In New England, one such initiative is in-progress and hopes to deliver a readily-manufacturable, gene-based vaccine by the end of 2021. Jointly conducted by Massachusetts General Hospital and Massachusetts Eye and Ear, this program hopes to leverage a novel adeno-associated virus (AAV) vector to deliver genetic sequences of the COVID-19 spike antigen.
Though the pandemic only began in late 2019, the research for this vaccine goes back over a decade. The novel AAV used in this study was first developed by Dr. Luk H. Vandenberghe, an ophthalmologist and molecular bioengineer who was researching gene therapy at the University of Pennsylvania at the time of discovery. Because the AAV incited a strong immune response, it was unsuited to Vandenberghe’s immediate gene therapy research but potentially ideal for vaccine development.
There are several advantages to using an AAV approach when developing a gene vaccine for COVID. Manufacturers are already accustomed to working with AAV-based drugs and have the capacity and experience necessary to scale up production quickly; all it would require is a focusl switch from AAV gene therapies to AAV vaccines.
Moreover, AAV is also adaptable and well-suited for adjusting to disease mutations. Unlike conventional development techniques, which might require months of retooling in the event of variation, updating the genetic code within an AAVCOVID vaccine would only take a few weeks.
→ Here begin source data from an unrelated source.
Gene list: SYNAPTIC VESICLE
Species: Homo sapiens
Database: Enrichr library COMPARTMENTS Curated 2025
Set type: proteins located in a subcellular compartment
Resource: https://compartments.jensenlab.org/Search

Genes (134):
- AMPH (amphiphysin)
- APBA1 (amyloid beta precursor protein binding family A member 1)
- ATP2B1 (ATPase plasma membrane Ca2+ transporting 1)
- ATP6V1G1 (ATPase H+ transporting V1 subunit G1)
- ATP6V1G2 (ATPase H+ transporting V1 subunit G2)
- ATP6V1G3 (ATPase H+ transporting V1 subunit G3)
- BDNF (brain derived neurotrophic factor)
- BIN1 (bridging integrator 1)
- BORCS5 (BLOC-1 related complex subunit 5)
- BRSK1 (BR serine/threonine kinase 1)
- BSN (bassoon presynaptic cytomatrix protein)
- CLCN3 (Cl-/H+ antiporter 3)
- CLCN4 (Cl-/H+ antiporter 4)
- CLCN5 (Cl-/H+ antiporter 5)
- CLN3 (CLN3 lysosomal/endosomal transmembrane protein, battenin)
- CLTA (clathrin light chain A)
- CLTB (clathrin light chain B)
- COPS4 (COP9 signalosome subunit 4)
- COPS5 (COP9 signalosome subunit 5)
- DMXL2 (Dmx like 2)
- DOC2A (double C2 domain alpha)
- DTNBP1 (dystrobrevin binding protein 1)
- DYSF (dysferlin)
- FER1L5 (fer-1 like family member 5)
- GABRA2 (gamma-aminobutyric acid type A receptor subunit alpha2)
- GIPC1 (GIPC PDZ domain containing family member 1)
- GPRIN1 (G protein regulated inducer of neurite outgrowth 1)
- HCRT (hypocretin neuropeptide precursor)
- ICA1 (islet cell autoantigen 1)
- KIF1B (kinesin family member 1B)
- KIRREL3 (kirre like nephrin family adhesion molecule 3)
- LGI3 (leucine rich repeat LGI family member 3)
- LLGL1 (LLGL scribble cell polarity complex component 1)
- MCTP1 (multiple C2 and transmembrane domain containing 1)
- MCTP2 (multiple C2 and transmembrane domain containing 2)
- MMP12 (matrix metallopeptidase 12)
- MT3 (metallothionein 3)
- MTMR2 (myotubularin related protein 2)
- MYOF (myoferlin)
- NGF (nerve growth factor)
- NTF3 (neurotrophin 3)
- NTF4 (neurotrophin 4)
- OTOF (otoferlin)
- PICALM (phosphatidylinositol binding clathrin assembly protein)
- PICK1 (protein interacting with PRKCA 1)
- PPT1 (palmitoyl-protein thioesterase 1)
- PRRT2 (proline rich transmembrane protein 2)
- PTPRN2 (protein tyrosine phosphatase receptor type N2)
- PTPRS (protein tyrosine phosphatase receptor type S)
- RAB12 (RAB12, member RAS oncogene family)
- RAB13 (RAB13, member RAS oncogene family)
- RAB26 (RAB26, member RAS oncogene family)
- RAB3A (RAB3A, member RAS oncogene family)
- RAB3B (RAB3B, member RAS oncogene family)
- RAB3C (RAB3C, member RAS oncogene family)
- RAB3D (RAB3D, member RAS oncogene family)
- RAB40A (RAB40A, member RAS oncogene family)
- RAB40AL (RAB40A like)
- RAB40B (RAB40B, member RAS oncogene family)
- RAB40C (RAB40C, member RAS oncogene family)
- RAB43 (RAB43, member RAS oncogene family)
- RAB5A (RAB5A, member RAS oncogene family)
- RAB8A (RAB8A, member RAS oncogene family)
- RAB8B (RAB8B, member RAS oncogene family)
- RNF112 (ring finger protein 112)
- RPH3A (rabphilin 3A)
- SEMA4C (semaphorin 4C)
- SEPTIN1 (septin 1)
- SEPTIN2 (septin 2)
- SEPTIN4 (septin 4)
- SEPTIN5 (septin 5)
- SLC17A6 (solute carrier family 17 member 6)
- SLC17A7 (solute carrier family 17 member 7)
- SLC17A8 (solute carrier family 17 member 8)
- SLC18A1 (solute carrier family 18 member A1)
- SLC18A2 (solute carrier family 18 member A2)
- SLC18B1 (solute carrier family 18 member B1)
- SLC30A3 (solute carrier family 30 member 3)
- SLC32A1 (solute carrier family 32 member 1)
- SLC35D3 (solute carrier family 35 member D3)
- SLC35F1 (solute carrier family 35 member F1)
- SLC35G2 (solute carrier family 35 member G2)
- SLC4A8 (solute carrier family 4 member 8)
- SLC5A7 (solute carrier family 5 member 7)
- SLC6A17 (solute carrier family 6 member 17)
- SNAP91 (synaptosome associated protein 91)
- SNAPIN (SNAP associated protein)
- SNCAIP (synuclein alpha interacting protein)
- STON1 (stonin 1)
- STON2 (stonin 2)
- STX10 (syntaxin 10)
- STX11 (syntaxin 11)
- STX12 (syntaxin 12)
- STX19 (syntaxin 19)
- STX1A (syntaxin 1A)
- STX2 (syntaxin 2)
- STX3 (syntaxin 3)
- STX6 (syntaxin 6)
- STX7 (syntaxin 7)
- SV2A (synaptic vesicle glycoprotein 2A)
- SV2B (synaptic vesicle glycoprotein 2B)
- SV2C (synaptic vesicle glycoprotein 2C)
- SVOP (SV2 related protein)
- SYN1 (synapsin I)
- SYN2 (synapsin II)
- SYN3 (synapsin III)
- SYNDIG1 (synapse differentiation inducing 1)
- SYNGR1 (synaptogyrin 1)
- SYNGR2 (synaptogyrin 2)
- SYNGR3 (synaptogyrin 3)
- SYNGR4 (synaptogyrin 4)
- SYNPR (synaptoporin)
- SYP (synaptophysin)
- SYPL1 (synaptophysin like 1)
- SYPL2 (synaptophysin like 2)
- SYT1 (synaptotagmin 1)
- SYT12 (synaptotagmin 12)
- SYT2 (synaptotagmin 2)
- SYT4 (synaptotagmin 4)
- SYT5 (synaptotagmin 5)
- SYT7 (synaptotagmin 7)
- SYT8 (synaptotagmin 8)
- TMEM163 (transmembrane protein 163)
- TMEM230 (transmembrane protein 230)
- TOR1A (torsin family 1 member A)
- TPRG1L (tumor protein p63 regulated 1 like)
- TRAPPC4 (trafficking protein particle complex subunit 4)
- UNC13A (unc-13 homolog A)
- UNC13B (unc-13 homolog B)
- UNC13C (unc-13 homolog C)
- VAMP1 (vesicle associated membrane protein 1)
- VAMP2 (vesicle associated membrane protein 2)
- VTI1A (vesicle transport through interaction with t-SNAREs 1A)
- VTI1B (vesicle transport through interaction with t-SNAREs 1B)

The vaccine is still in development; however, it will undergo its first clinical trial at Massachusetts General later this year and holds plenty of promise.
If recent vaccine advancements have demonstrated anything, it would be that the COVID-19 challenge will compel the global health community to innovate and expand. The next few months could prove instrumental in setting a new standard for gene-based vaccine development.